**WHAT YOU WILL DO**
How does the data below read from its first line through the line containing "oxidoreductase (7alpha-hydroxylating) |"? Print those lines exactly.

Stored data
Androstenedione,reduced-adrenal-ferredoxin:oxygen oxidoreductase (11-hydroxylating) | oxidized adrenodoxin + H2O + 11beta-hydroxyandrost-4-ene-3,17-dione ⇌ androstenedione + dioxygen + reduced adrenal ferredoxin | intracellular | 1.14.15.4 | CYP11B1 | -
3beta-Hydroxyandrost-5-en-17-one:NAD+ 3-oxidoreductase/delta5-delta-4 isomerase | H(+) + NADH(2-) + androstenedione ⇌ dehydroepiandrosterone + NAD(+) | intracellular | 1.1.1.145, 5.3.3.1 | HSD3B2 | -
3beta-Hydroxyandrost-5-en-17-one 3-sulfate sulfohydrolase | H2O + 3beta-hydroxyandrost-5-en-17-one 3-sulfate ⇌ H(+) + dehydroepiandrosterone + sulfate | intracellular | 3.1.6.2 | STS | -
R03408 | H2O + 16alpha-hydroxydehydroepiandrosterone + NADP(+) ⇌ H(+) + dehydroepiandrosterone + dioxygen + NADPH | intracellular | 1.1.1.147, 1.14.14.1 | CYP1A1 or CYP3A93 or CYP3A89 or CYP3A94 or CYP3A95 | -
3beta-hydroxyandrost-5-en-17-one,NADPH:oxygen oxidoreductase (7alpha-hydroxylating) | H2O + NADP(+) + 7alpha-Hydroxydehydroepiandrosterone ⇌ H(+) + dehydroepiandrosterone + dioxygen + NADPH | intracellular | 1.14.13.17, 1.14.13.60 | CYP7A1 | -
17alpha-hydroxypregnenolone,hydrogen-donor:oxygen oxidoreductase (side-chain-cleaving, acetate-formig) | H2O + acetate + dehydroepiandrosterone + an oxidized electron acceptor ⇌ AH2 + dioxygen + 17alpha-hydroxypregnenolone | intracellular | 1.14.99.9 | CYP17A1 | -
Pregnenolone,hydrogen-donor:oxygen oxidoreductase (21-hydroxylating) | H2O + 21-hydroxypregnenolone + an oxidized electron acceptor ⇌ AH2 + pregnenolone + dioxygen | intracellular | 1.14.99.10 | CYP21A1 | -
Pregnenolone,hydrogen-donor:oxygen oxidoreductase (17-alpha-hydroxylating) | H2O + 17alpha-hydroxypregnenolone + an oxidized electron acceptor ⇌ AH2 + pregnenolone + dioxygen | intracellular | 1.14.99.9 | CYP17A1 | -
Progesterone,hydrogen-donor:oxygen oxidoreductase (21-hydroxylating) | H2O + 11-deoxycorticosterone + an oxidized electron acceptor ⇌ AH2 + progesterone + dioxygen | intracellular | 1.14.99.10 | CYP21A1 | -
11beta-Hydroxyprogesterone,hydrogen-donor:oxygen oxidoreductase (21-hydroxylating) | H2O + corticosterone + an oxidized electron acceptor ⇌ AH2 + 11beta-hydroxyprogesterone + dioxygen | intracellular | 1.14.99.10 | CYP21A1 | -
Progesterone,hydrogen-donor:oxygen oxidoreductase (17-alpha-hydroxylating) | H2O + 17alpha-hydroxyprogesterone + an oxidized electron acceptor ⇌ AH2 + progesterone + dioxygen | intracellular | 1.14.99.9 | CYP17A1 | -
21-Deoxycortisol,hydrogen-donor:oxygen oxidoreductase (21-hydroxylating) | H2O + cortisol + an oxidized electron acceptor ⇌ AH2 + 21-Deoxycortisol + dioxygen | intracellular | 1.14.99.10 | CYP21A1 | -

**SOLUTION TO THE EXERCISE**
Androstenedione,reduced-adrenal-ferredoxin:oxygen oxidoreductase (11-hydroxylating) | oxidized adrenodoxin + H2O + 11beta-hydroxyandrost-4-ene-3,17-dione ⇌ androstenedione + dioxygen + reduced adrenal ferredoxin | intracellular | 1.14.15.4 | CYP11B1 | -
3beta-Hydroxyandrost-5-en-17-one:NAD+ 3-oxidoreductase/delta5-delta-4 isomerase | H(+) + NADH(2-) + androstenedione ⇌ dehydroepiandrosterone + NAD(+) | intracellular | 1.1.1.145, 5.3.3.1 | HSD3B2 | -
3beta-Hydroxyandrost-5-en-17-one 3-sulfate sulfohydrolase | H2O + 3beta-hydroxyandrost-5-en-17-one 3-sulfate ⇌ H(+) + dehydroepiandrosterone + sulfate | intracellular | 3.1.6.2 | STS | -
R03408 | H2O + 16alpha-hydroxydehydroepiandrosterone + NADP(+) ⇌ H(+) + dehydroepiandrosterone + dioxygen + NADPH | intracellular | 1.1.1.147, 1.14.14.1 | CYP1A1 or CYP3A93 or CYP3A89 or CYP3A94 or CYP3A95 | -
3beta-hydroxyandrost-5-en-17-one,NADPH:oxygen oxidoreductase (7alpha-hydroxylating) | H2O + NADP(+) + 7alpha-Hydroxydehydroepiandrosterone ⇌ H(+) + dehydroepiandrosterone + dioxygen + NADPH | intracellular | 1.14.13.17, 1.14.13.60 | CYP7A1 | -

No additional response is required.